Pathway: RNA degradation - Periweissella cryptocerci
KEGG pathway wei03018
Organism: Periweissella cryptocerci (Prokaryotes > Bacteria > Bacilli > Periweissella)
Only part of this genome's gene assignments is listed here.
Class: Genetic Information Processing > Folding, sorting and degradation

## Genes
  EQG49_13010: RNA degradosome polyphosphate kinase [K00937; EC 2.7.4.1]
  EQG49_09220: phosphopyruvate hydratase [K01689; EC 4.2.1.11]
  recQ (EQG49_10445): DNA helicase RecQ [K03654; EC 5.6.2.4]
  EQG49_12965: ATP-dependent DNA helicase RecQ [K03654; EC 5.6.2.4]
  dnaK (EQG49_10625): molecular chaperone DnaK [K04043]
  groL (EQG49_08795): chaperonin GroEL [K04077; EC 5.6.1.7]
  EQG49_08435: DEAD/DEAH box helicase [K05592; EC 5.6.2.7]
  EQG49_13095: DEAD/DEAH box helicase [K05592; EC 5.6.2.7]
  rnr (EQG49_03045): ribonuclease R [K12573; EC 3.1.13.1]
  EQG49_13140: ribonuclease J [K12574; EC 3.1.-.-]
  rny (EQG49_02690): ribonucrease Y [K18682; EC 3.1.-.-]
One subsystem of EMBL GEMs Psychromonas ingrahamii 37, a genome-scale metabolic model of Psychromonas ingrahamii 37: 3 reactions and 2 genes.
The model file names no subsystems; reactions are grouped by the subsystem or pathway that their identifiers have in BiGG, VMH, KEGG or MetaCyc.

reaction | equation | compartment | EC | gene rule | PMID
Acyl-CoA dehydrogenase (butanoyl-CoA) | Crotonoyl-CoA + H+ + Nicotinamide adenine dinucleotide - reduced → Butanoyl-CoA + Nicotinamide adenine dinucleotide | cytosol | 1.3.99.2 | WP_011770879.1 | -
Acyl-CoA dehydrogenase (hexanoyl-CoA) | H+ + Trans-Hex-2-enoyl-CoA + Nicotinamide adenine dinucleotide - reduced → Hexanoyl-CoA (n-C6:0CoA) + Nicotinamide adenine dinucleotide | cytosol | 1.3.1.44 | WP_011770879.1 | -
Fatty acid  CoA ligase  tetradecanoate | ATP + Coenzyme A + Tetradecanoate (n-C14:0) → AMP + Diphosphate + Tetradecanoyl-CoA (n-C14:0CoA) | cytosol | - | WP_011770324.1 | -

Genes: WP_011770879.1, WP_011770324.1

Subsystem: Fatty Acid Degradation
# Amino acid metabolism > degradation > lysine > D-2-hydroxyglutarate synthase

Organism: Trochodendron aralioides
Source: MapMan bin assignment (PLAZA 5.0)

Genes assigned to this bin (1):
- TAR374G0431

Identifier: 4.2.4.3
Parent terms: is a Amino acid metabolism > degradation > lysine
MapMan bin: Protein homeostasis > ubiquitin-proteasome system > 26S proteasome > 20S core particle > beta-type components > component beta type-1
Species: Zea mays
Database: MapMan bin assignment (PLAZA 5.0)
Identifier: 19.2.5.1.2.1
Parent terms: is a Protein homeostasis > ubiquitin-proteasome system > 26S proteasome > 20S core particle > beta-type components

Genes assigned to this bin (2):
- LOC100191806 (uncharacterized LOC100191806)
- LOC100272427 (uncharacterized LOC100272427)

...

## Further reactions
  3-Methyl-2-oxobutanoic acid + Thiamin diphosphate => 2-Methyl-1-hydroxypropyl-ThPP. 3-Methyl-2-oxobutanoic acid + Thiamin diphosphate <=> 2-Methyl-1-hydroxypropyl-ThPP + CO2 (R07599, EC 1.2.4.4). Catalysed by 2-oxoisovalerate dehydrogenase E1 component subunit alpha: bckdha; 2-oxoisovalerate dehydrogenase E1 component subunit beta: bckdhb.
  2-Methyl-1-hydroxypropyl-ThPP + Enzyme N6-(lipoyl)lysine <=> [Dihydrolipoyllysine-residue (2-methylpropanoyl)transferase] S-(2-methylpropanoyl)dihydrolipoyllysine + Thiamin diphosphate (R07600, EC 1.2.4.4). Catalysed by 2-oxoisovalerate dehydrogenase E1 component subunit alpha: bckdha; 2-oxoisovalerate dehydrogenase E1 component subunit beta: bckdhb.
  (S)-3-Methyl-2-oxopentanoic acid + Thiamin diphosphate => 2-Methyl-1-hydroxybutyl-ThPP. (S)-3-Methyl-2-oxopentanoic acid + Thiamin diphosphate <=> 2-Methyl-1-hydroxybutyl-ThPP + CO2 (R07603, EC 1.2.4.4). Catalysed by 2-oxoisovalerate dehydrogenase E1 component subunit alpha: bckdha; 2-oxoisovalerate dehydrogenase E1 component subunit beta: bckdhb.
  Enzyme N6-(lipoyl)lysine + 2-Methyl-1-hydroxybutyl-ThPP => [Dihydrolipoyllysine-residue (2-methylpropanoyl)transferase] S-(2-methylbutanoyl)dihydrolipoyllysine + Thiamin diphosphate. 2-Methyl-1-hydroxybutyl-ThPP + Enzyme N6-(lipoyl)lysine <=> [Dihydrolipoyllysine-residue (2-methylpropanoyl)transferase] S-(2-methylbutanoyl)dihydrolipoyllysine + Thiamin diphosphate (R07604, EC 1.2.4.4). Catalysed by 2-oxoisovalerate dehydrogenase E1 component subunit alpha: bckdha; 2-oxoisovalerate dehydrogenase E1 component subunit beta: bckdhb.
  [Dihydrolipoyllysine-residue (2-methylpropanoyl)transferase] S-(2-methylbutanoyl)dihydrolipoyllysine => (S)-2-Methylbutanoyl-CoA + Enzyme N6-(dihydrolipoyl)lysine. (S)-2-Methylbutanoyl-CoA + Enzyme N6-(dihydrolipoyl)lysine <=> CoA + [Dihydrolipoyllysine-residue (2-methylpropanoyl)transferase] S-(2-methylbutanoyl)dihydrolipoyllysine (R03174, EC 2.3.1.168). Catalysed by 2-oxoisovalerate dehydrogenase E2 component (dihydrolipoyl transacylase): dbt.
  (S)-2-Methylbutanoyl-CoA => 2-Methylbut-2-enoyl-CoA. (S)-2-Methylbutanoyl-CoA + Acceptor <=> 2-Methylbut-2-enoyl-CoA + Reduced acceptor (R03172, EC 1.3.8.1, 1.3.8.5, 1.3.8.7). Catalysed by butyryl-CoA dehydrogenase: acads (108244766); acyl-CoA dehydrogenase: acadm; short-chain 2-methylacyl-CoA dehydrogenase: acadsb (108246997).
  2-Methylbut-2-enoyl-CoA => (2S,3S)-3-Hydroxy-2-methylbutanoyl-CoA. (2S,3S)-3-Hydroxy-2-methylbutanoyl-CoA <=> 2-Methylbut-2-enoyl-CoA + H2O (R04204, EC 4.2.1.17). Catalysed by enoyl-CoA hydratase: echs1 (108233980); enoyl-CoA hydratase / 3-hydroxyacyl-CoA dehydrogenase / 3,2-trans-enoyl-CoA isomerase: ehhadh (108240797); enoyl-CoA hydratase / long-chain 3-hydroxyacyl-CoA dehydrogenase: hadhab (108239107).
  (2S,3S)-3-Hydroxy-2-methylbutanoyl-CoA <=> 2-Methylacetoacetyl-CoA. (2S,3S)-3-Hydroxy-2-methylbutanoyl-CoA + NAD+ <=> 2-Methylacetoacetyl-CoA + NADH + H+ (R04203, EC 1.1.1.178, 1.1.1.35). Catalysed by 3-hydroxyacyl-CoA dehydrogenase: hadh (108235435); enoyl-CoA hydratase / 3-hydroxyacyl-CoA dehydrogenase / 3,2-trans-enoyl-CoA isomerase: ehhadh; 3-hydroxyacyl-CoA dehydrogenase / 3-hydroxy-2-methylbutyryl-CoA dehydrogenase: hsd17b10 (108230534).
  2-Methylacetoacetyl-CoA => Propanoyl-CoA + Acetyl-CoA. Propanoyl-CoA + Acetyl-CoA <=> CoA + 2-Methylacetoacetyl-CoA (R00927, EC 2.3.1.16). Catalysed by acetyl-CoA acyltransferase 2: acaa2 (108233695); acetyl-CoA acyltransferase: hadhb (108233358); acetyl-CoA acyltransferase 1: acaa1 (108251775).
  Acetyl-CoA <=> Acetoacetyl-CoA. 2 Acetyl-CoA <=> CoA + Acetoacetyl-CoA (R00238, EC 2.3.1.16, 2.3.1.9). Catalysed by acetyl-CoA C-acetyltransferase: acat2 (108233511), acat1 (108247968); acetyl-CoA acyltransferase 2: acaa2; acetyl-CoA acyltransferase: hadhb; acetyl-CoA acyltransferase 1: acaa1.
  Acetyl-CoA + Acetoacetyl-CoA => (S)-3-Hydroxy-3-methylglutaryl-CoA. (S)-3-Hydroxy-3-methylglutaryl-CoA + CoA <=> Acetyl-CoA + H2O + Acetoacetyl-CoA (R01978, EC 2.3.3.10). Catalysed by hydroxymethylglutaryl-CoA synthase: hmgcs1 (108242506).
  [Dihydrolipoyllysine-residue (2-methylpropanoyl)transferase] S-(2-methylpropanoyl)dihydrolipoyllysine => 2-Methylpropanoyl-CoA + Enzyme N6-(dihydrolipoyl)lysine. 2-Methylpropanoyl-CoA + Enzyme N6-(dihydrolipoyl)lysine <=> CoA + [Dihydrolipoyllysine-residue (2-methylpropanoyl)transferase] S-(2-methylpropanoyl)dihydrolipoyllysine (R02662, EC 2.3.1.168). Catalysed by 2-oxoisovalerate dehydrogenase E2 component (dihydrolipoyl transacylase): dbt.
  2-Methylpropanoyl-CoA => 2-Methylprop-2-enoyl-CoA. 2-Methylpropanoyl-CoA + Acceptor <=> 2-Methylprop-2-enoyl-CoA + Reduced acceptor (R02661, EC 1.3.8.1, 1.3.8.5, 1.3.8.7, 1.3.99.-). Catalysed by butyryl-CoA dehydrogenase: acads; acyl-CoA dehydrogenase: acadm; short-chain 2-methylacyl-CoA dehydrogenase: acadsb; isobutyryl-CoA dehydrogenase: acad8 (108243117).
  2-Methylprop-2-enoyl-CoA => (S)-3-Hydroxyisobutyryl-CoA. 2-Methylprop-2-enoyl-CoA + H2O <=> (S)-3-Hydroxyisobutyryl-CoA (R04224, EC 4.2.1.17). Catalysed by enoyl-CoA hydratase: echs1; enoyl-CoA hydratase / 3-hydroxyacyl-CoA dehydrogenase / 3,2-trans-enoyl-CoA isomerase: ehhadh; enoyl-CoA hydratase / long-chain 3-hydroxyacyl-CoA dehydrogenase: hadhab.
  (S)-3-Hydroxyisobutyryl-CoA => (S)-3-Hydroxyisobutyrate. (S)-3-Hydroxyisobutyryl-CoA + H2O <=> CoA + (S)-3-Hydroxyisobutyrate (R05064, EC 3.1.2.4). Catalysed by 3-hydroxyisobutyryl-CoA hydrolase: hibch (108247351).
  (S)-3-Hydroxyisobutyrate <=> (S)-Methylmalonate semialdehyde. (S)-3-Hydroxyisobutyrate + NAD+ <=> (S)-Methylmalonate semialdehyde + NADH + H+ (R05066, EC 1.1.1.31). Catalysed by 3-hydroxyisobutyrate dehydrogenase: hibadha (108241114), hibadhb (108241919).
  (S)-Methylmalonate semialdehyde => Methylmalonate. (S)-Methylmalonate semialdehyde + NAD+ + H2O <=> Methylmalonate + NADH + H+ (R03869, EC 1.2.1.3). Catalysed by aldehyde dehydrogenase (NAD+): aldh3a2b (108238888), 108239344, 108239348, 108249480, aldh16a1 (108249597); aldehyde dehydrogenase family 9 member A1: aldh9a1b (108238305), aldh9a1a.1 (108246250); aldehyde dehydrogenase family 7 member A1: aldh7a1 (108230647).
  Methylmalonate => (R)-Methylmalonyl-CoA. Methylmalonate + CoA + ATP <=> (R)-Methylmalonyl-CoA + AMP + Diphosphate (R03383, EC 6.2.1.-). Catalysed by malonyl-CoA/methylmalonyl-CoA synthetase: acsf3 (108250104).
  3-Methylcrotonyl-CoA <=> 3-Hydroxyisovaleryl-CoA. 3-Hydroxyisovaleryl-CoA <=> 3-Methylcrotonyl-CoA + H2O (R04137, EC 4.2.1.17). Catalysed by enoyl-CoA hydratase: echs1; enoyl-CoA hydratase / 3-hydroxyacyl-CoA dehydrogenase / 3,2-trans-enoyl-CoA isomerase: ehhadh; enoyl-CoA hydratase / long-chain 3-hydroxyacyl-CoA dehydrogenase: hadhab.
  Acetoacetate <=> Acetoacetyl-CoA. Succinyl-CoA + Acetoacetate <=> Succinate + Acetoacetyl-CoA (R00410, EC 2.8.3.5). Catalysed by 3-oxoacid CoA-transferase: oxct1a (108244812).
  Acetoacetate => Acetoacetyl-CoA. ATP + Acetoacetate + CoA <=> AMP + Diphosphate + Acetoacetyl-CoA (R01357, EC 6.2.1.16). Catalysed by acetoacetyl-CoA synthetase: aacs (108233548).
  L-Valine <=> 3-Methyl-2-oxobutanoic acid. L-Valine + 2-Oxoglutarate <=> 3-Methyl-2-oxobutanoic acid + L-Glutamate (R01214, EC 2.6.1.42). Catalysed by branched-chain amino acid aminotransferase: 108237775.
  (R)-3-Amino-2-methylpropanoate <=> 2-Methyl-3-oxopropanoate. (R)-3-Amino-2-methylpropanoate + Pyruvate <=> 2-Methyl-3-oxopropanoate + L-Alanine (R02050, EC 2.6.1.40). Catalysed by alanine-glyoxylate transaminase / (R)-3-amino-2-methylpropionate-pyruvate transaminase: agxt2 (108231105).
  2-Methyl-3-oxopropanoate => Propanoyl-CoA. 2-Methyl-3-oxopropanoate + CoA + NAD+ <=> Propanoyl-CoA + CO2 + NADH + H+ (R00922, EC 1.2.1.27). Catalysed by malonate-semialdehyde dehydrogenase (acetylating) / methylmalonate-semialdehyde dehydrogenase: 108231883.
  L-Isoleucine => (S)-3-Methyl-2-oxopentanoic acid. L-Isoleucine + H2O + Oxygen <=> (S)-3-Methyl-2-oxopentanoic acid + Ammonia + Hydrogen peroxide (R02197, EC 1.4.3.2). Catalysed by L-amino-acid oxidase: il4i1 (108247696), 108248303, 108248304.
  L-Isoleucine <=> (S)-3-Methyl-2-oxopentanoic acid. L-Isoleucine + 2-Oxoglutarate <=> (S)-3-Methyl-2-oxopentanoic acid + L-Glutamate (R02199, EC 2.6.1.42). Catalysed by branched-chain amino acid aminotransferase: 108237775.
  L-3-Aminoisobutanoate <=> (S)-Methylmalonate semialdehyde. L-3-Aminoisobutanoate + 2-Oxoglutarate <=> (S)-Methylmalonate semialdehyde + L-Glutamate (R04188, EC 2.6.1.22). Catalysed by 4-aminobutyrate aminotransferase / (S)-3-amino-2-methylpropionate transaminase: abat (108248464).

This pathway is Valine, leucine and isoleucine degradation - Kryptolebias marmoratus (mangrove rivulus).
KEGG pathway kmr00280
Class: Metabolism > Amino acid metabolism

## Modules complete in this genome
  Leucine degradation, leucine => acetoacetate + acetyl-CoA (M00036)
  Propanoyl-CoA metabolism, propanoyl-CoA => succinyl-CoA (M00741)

---

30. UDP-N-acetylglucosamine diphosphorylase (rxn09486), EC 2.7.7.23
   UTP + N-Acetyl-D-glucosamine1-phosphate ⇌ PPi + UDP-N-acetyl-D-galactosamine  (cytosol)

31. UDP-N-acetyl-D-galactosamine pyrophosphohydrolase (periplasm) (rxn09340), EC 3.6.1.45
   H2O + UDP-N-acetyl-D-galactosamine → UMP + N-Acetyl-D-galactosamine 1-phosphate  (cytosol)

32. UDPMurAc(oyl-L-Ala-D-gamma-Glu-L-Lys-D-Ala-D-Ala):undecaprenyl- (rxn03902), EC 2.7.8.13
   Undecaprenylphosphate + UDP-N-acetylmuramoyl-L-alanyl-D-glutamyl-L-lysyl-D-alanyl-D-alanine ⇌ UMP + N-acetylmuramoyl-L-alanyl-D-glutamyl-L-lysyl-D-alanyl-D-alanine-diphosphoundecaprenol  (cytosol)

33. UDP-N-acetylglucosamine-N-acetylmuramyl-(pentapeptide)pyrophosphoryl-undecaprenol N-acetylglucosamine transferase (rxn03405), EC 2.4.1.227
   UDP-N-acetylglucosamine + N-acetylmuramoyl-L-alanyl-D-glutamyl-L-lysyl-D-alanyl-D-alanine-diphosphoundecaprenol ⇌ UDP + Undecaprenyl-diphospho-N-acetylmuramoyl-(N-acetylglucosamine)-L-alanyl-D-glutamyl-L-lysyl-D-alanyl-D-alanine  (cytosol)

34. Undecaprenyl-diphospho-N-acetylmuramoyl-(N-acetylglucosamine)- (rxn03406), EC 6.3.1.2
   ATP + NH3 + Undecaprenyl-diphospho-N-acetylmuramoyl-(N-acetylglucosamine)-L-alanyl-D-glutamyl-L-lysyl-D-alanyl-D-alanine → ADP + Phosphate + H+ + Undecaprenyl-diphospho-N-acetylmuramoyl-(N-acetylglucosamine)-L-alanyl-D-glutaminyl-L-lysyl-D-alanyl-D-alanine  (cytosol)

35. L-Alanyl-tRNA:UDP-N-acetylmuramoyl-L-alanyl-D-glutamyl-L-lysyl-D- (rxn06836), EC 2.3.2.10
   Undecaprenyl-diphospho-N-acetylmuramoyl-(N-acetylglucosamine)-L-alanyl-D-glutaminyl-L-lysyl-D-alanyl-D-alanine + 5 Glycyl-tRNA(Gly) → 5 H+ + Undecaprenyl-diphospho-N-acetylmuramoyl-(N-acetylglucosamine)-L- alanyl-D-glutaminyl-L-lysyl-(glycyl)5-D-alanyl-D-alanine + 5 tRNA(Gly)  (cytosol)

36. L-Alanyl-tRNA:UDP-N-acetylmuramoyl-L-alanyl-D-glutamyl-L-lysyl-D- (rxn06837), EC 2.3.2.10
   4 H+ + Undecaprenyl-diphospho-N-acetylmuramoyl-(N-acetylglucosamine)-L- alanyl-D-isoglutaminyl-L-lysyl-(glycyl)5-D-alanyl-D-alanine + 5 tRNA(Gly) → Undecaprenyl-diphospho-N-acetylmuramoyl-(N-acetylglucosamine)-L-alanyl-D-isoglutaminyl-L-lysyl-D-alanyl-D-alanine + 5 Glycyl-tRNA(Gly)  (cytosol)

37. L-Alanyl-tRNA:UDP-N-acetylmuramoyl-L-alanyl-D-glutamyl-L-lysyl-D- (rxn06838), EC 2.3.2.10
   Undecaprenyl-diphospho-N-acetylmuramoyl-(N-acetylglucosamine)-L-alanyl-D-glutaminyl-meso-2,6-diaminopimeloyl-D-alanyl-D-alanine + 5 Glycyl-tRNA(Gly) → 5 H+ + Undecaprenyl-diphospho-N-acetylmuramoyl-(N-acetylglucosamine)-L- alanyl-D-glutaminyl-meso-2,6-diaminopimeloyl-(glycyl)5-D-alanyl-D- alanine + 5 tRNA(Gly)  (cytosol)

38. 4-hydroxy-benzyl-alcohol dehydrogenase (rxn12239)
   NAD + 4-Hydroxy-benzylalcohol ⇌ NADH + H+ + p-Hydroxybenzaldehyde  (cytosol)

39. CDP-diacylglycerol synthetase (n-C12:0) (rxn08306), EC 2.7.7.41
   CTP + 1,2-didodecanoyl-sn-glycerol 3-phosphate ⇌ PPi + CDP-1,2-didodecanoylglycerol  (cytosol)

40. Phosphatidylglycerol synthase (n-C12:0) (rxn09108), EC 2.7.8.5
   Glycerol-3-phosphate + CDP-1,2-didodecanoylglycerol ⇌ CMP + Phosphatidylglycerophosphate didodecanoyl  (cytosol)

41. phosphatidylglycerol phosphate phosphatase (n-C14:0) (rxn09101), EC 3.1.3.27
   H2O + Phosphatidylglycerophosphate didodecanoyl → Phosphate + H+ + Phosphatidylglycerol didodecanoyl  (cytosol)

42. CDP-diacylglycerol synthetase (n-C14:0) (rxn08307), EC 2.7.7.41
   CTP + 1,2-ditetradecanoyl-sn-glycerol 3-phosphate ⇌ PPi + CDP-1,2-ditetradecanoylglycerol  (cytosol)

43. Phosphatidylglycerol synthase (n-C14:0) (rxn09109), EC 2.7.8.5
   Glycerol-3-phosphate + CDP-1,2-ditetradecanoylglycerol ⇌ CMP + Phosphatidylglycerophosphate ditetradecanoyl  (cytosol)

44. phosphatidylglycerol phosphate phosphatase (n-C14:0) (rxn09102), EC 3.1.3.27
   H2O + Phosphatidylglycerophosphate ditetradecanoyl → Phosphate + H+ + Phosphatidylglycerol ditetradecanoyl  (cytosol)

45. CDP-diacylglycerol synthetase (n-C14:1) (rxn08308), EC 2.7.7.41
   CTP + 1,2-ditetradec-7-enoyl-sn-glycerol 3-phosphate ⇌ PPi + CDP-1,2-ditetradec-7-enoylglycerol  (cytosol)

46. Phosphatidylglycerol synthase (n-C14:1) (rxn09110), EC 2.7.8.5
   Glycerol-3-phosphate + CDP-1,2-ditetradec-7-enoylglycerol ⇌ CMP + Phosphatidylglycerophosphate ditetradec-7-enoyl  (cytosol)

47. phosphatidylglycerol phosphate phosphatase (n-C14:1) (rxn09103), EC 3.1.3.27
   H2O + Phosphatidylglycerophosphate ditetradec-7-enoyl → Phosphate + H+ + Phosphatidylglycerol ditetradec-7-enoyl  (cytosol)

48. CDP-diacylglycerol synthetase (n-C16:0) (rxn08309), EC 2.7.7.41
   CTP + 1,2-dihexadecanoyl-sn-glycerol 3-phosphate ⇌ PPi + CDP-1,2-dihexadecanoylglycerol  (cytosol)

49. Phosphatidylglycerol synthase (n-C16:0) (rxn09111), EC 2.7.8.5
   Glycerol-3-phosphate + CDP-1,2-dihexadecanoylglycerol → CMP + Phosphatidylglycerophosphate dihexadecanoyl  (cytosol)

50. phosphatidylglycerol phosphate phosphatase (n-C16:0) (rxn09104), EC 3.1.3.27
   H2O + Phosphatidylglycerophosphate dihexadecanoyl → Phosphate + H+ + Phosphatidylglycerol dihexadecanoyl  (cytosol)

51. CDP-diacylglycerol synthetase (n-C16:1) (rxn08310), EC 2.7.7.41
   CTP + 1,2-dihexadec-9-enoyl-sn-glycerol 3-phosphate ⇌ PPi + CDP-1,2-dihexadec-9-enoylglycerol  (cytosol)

> _Action item_
Please return all lines above in which the string "uncharacterized" is found.

> _Problem solution_
- LOC100191806 (uncharacterized LOC100191806)
- LOC100272427 (uncharacterized LOC100272427)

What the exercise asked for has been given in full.